> [Exercise requirements]
Below are the entries. Set down exactly the line containing "hsa-miR-190b-5p, hsa-miR-4755-5p, hsa-miR-1246" and each line after it.

[Extracted records]
PRR23B NAALADL1 TAC4 GLMP CARS1 LSMEM2 STAB1 PSG7 RAB11FIP2 CENPP PLIN5 WSCD2 ODF4 P2RY4 ADGRD2 PCNX4 NFILZ CCL24 OR1I1 LCN12 WDR20 HSP90AA1 MIPEP PSMB3 PCGF2
PAIP1 PLPPR1 LRG1 LDHA SERPINB2 PM20D1 LILRA4 RSPH14 ZNF555 AXDND1 DNAJC13 RNF8 KRTAP9-7 ATAD1 FAM9C PRR30 CCDC9 TRPM1 HSPB6 MOAP1 LYSET SLC37A4 SNRK CNPY1 CERS6
LIPJ MYL6 MIEF2 STX3 TUBB H2AC11 NUP88 LGALS9 NANOS1 CIMAP2 NHLRC1 GSTT2B FRMD1 COQ8B FLRT1 PDK4 SYNE3 PTGDS EIF5 EIF5AL1 FGF13 INPP5J OR2A42 SLC6A4 CHMP2A
DLST RPLP2 PCARE NXPE4 USP1 SIRPA LDHD CTDSP1 ANXA8L1 ABAT GTPBP6 KLRG2 SRSF3 KCNH8 UCMA TRIM29 HM13 NXNL1 NELFCD BTNL3 SLC43A2 SGCA CEACAM7 LLGL2 MT3
HYAL2 VPS36 UBE2R2 DUSP13B MGST2 PDCD1 APOA1 HSPA1L P3R3URF LNCEGFL7OS CLDND2 NAPB VWA3A KRTAP10-8 AP1S2 PCDHA6 RFESD CPA1 SMG7 ERGIC3 UBR7 GON7 NOL3 DDA1 TMEM191C
PRRC2B BAALC NDUFS6 RSAD1 PPP4R3C SPATA21 KCNA3 TRAF6 RAG1 CXXC1 TMEM144 CIPC SLC11A1 ZG16 HECW2 TBCEL LINC02854 CEACAM21 SPANXA2 PSG2 LCE1F UPRT TARP GPR119 GRK3
NF2 ARL2BP LRRN4 DIABLO SELENOO ANGPTL4 KIF16B OR7C2 CYB5R3 ZER1 SCMH1 TNKS LGR6 QRSL1 RTN4IP1 SLC35G5 AWAT1 CAMKK2 MAPK6 RPL7 G2E3 ZBTB42 TM4SF19 SPRYD7 TRMT11
SPNS3 TMEM43 ASPRV1 TMED4 MRPL36 POGLUT1 TGIF2 ADSL ZNF705G XRCC5 MARCHF2 SMIM22 SEPTIN12 NLGN4Y KRTAP19-5 UQCRB ZSCAN5C TSPAN16 CYP8B1 SLC22A8 CDHR5 HMBS KLF1 LGMN STYXL2
SNAPC2 H2AC19 LGALSL OR6M1 SLX1A SLX1B RNFT1-DT MBD6 LRWD1 LPAR6 TMUB1 FSCN1 TMPRSS4 SUPT5H RPS16 TPO RPL10L TSACC TM6SF2 IL9R ODAD1 HLCS C1QTNF5 MUC1 CD207
GPX4 MAGEA1 RPS17 NLRP6 PRR23C S100A5 EPS15 SPEM3 ZNF569 UNC45B ALPK3 UCK1 LYRM7 MRPS26 TIMCC RGS18 ABHD4 PLEKHG3 FAM32A HCRT CYLC1 GRIK5 PON3 DUSP8 CKMT2
BOLA3 DEDD2 RTL6 ANKRD18B GPR31 LAS1L ETV4 APOA5 RNF2 ZFAND2B CDS2 ZNF844 SPAG4 SRPRA MOCS3 DNAL4 MUC12 MAD1L1 OR4F15 PLIN4 NCOA3 SMIM39 PHOX2A CACNG5 COL4A3
SERPINF1 POLR1B OLFM4 EXOSC4 TMEM63C KLKB1 ORM1 GCLM TACR2 WFDC3 DNTTIP1 SLC25A6 VWCE DYNC1I1 PGP SPACDR MTMR4 COL8A1 GFM2 SAMD8 KRTAP2-2 EXD1 GPATCH1 DIRAS1 IFNL1
ZNF253 OSBPL6 PEMT SLC25A14 PARP2 SPDYE18 SIGLEC11 UQCRC1 PLIN3 GAGE12J NOX1 GHITM RNASEH2B MPZ ADIG FZD7 FHDC1 SLC26A11 THOC6 OR8H3 PDK3 STON1-GTF2A1L NT5DC2 ATP5PD EPN3
U2AF1L4 SEC14L3 OR6F1 TSC2 KRTAP20-4 PPIAP39 ST6GALNAC5 CREB3L3 RBM3 CSKMT ABHD3 INSIG1 HCFC1R1 SRGN RCHY1 CC2D1A ITGB1 RAB36 SLC38A10 LAGE3 EPN2 ADHFE1 GTF2IRD1 NUDT1 MRM2
NDST1 SNRPD2 MIEN1 ABCC3 PYGB TTLL11 PORCN CFTR PSTK MYBPC3 EBF4 ATG101 TSKU CRAT SAMD4B GMFG PRPH2 DPY30 CCL22 SHMT2 DPM1 FAM151A SFMBT2 VWA8 EGFL7
SLC5A8 MUC5AC ABCC12 SH2D3C SH2D1A NKD2 CYP4V2 SRARP OR2H1 OR11A1 ORM2 DDX39B BICDL2 TOX2 VIL1 ACTN3 OCM RUNX3 REXO5 CFAP251 PGK1 LACRT TMEM170A FAM186A RGL2
NLE1 TMEM11 PPP2R3B ZNF784 SLC49A3 MYL4 IFT54 EFEMP2 GNAI1 HHAT ARHGEF2 SELENOW ZNF341 DDX56 EDC4 SCGB1D4 RASSF8 PPP2R2B ABCG5 NANOG TULP1 UPF1 KAT6B APBB3 SLC35A4
LIN37 TACR3 KRT8 RIBC2 SMC1B DTD2 HEBP2 POLK SLAMF9 ANKRD44 EFCAB14 WWP2 FURIN AAR2 GNG14 RERE SLURP1 CPNE1 PAQR5 MBLAC2 ADM5 COX5A GAGE12C GAGE1 GAGE13
GAGE12H GAGE12D GAGE12E GAGE12F GAGE12G GAGE2A TREX2 ARMS2 TAF7 ST3GAL4 GNAT1 FZR1 GALNT14 CHST9 RABL6 ZNF70 TCEAL9 ESCO2 TARDBP IFITM10 ADAM2 FOXR1 CEMP1 HPCAL1 ZNF212
FBXO8 IL25 PARP11 LCE3A IL17C PAM16 TRNP1 MYH9 WNT3 WNT9B RXRA OGFOD2 CDK5 SVOPL ZNF177 CLINT1 HORMAD2 SLURP2 ZNF765 TRAPPC8 LIPN GNB3 NPR1 KPTN CLU
SOWAHB ZNF141 RMI2 PABPC3 BSDC1 TRPM5 KCNQ1 ZNF671 MMAB KRTAP2-3 ATP5F1B TLCD2 COPS3 KYAT1 LY6G6F-LY6G6D PHGDH SKA1 MRLN GPS1 LRRC72 VENTX CD300LF LMNB1 TMEM191B NOB1
PTP4A3 FGF1 METTL1 ERCC8 NDUFAF2 SPMIP4 LAMA5 PYCR1 KRT78 VPS11 VCX2 VCX3A S100A14 CTNS KIAA2012 MTRF1L IZUMO2 MAP4K2 PCNP FAM219B PLSCR4 SLC36A2 ATG9B MAPK1IP1L APOL4
EEF1B2 NDUFS1 WDR90 CREB3L1 TXNDC11 ANAPC4 QRFPR PRKAG1 FN1 SMIM44 CENPVL3 ZKSCAN1 THUMPD3 SRGAP2 CD99L2 PRPF38B CDC42SE2 RPIA EIF2AK3 C1D CREG1 ISLR MASP2 FKBP9 P2RX4
AKAP14 FBRSL1 MIA3 ADGRG1 TRIM4 MUC17 RAB3B TADA2B GLS2 RNF208 ZNF763 SLC2A11 SEC14L4 GGTLC3 TMEM9 RRAS PPP1CA LOC107985101 CDH23 WDR54 COQ2 DNPH1 CYP2B6 CCDC187 MCAT
MGARP TSSK1B CIMIP2B MRPL37 ADGRG3 SMIM10L2B TMEM26 ZFAND5 VKORC1 TARS1 NOL9 ERP27 CYP51A1 ZHX2 MAPKBP1 FCMR SIRPB1 NUP188 ZNF469 CCN4 FAM236C ZBED1 DHRSX SFMBT1 PDE12
SLC7A4 ASPN BEX2 TMEM278 CCDC138 ACBD7 LYN SLC34A3 PUM1 C1QA ALG10B OR4C12 KCTD14 KRT76 TAF12 NSMCE3 AQP10 USH1G GSKIP ATG2B SAPCD2 HNRNPL PTGER3 ADRA2B CYP19A1
NUP93 ARL4C OR2T34 CLK4 ORC6 GALNS E4F1 BCLAF3 CPSF3 CD320 NUTM2G METTL25 EIF3A GPR75-ASB3 GPR75 TMEM120B MTG2 RAB11FIP3 SLC25A47 ERFE KRT34 LHX5 HLA-DMB CT47B1 FNDC11
ARPC4-TTLL3 DNMT3L OVGP1 MRPL43 SCYGR8 ICA1 SMARCC2 CLPP SLC35B2 BIVM-ERCC5 BIVM ZNF528 RPS6KL1 TYW1 CERS1 SLC6A1 NPPB DNAH1 ZNF461 FXYD1 TFEB VASP TBC1D3 TBC1D3B DNLZ
COA1 CPHXL ZNF429 MGRN1 LRRC10B ZNF14 MOSMO MDN1 RPL7L1 ANXA6 TFAP2C PRKRIP1 ARL4D ZNF217 NLRP13 POU3F4 RAB40C TIAM1 FSTL3 SLC25A42 PSME3 FMO5 VWA3B PCDH8 HSD17B10
PSCA RAB39B ZIK1 SPATA16 PSRC1 MIGA2 TAC3 CEP70 MYH6 ALDH7A1 ZNF605 CHFR HNRNPH2 CLUH NOTUM LDAH SGPP2 RIMKLB MANEAL FDXR RNF207 KRT82 MAP7 HYPK LITAFD
DHFR2 APOBEC3G ANKRD34B C1GALT1C1 ADRM1 HBZ MTRES1 ETFA SART3 GPR6 CAPZA2 KMT5A KRT4 TENT4A RFX7 NEFM SLC4A8 UGT1A6 KCNC2 LAMP1 COASY KRT80 SCAMP1 SYSRN PEX11G
MTHFD1L NAAA COPZ1 CCM2L OBP2B HSBP1L1 ELP5 REPS2 SOS1 NDUFAF3 PWWP2B MRGPRG GSTT2 OR6B3 CD46 KRTAP9-1 BCS1L SCN4A MAGEA10 BHLHA9 SLC47A1 CCL5 KCNA7 SQSTM1 MMP1
Organism: Homo sapiens
Source: Gene Ontology annotations
Aspect: cellular component
Evidence codes: EXP inferred from experiment; IBA biological aspect of ancestor; IEA electronic annotation; IPI physical interaction

Genes annotated directly (3):
- MAX (MYC associated transcriptional regulator X): is active in, EXP PMID:36174765 | part of, IPI PMID:10597290; IPI PMID:12553908; IEA
- MYC (MYC proto-oncogene, bHLH transcription factor): part of, IPI PMID:12553908; IBA
- MYCN (MYCN proto-oncogene, bHLH transcription factor): part of, IPI PMID:10597290

GO term: Myc-Max complex
A transcription factor complex that consists of a heterodimer of the bHLH-ZIP proteins Myc and Max.
Identifier: GO:0071943
Parent terms: is a RNA polymerase II transcription regulator complex
Organism: Homo sapiens
Source: miEAA, miRTarBase mature

microRNAs (30):
hsa-miR-5089-3p, hsa-miR-186-5p, hsa-miR-3689e, hsa-miR-23b-3p, hsa-miR-3924, hsa-miR-1324, hsa-miR-3689b-5p, hsa-miR-892c-3p, hsa-miR-425-5p, hsa-miR-4446-5p, hsa-miR-5006-3p, hsa-miR-670-5p, hsa-miR-190a-5p, hsa-miR-3606-5p, hsa-miR-3689a-5p, hsa-miR-3133, hsa-miR-921, hsa-miR-8079, hsa-miR-3689f, hsa-miR-6752-3p, hsa-miR-1261, hsa-miR-8062, hsa-miR-4676-3p, hsa-miR-1245a, hsa-miR-642a-5p,
hsa-miR-8076, hsa-miR-452-5p, hsa-miR-190b-5p, hsa-miR-4755-5p, hsa-miR-1246

microRNA set: MED4
Gene list: REACTOME_ORGANIC_ANION_TRANSPORT_BY_SLCO_TRANSPORTERS
Species: Homo sapiens
Database: MSigDB 2026.2.Hs, Reactome pathways
Description: Organic anion transport by SLCO transporters
Exact source: R-HSA-879518

Members (11):
AVP, SLC16A2, SLCO1A2, SLCO1B1, SLCO1B3, SLCO1C1, SLCO2A1, SLCO2B1, SLCO3A1, SLCO4A1, SLCO4C1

> [Result of the exercise]
hsa-miR-8076, hsa-miR-452-5p, hsa-miR-190b-5p, hsa-miR-4755-5p, hsa-miR-1246

microRNA set: MED4
Gene list: REACTOME_ORGANIC_ANION_TRANSPORT_BY_SLCO_TRANSPORTERS
Species: Homo sapiens
Database: MSigDB 2026.2.Hs, Reactome pathways
Description: Organic anion transport by SLCO transporters
Exact source: R-HSA-879518

Members (11):
AVP, SLC16A2, SLCO1A2, SLCO1B1, SLCO1B3, SLCO1C1, SLCO2A1, SLCO2B1, SLCO3A1, SLCO4A1, SLCO4C1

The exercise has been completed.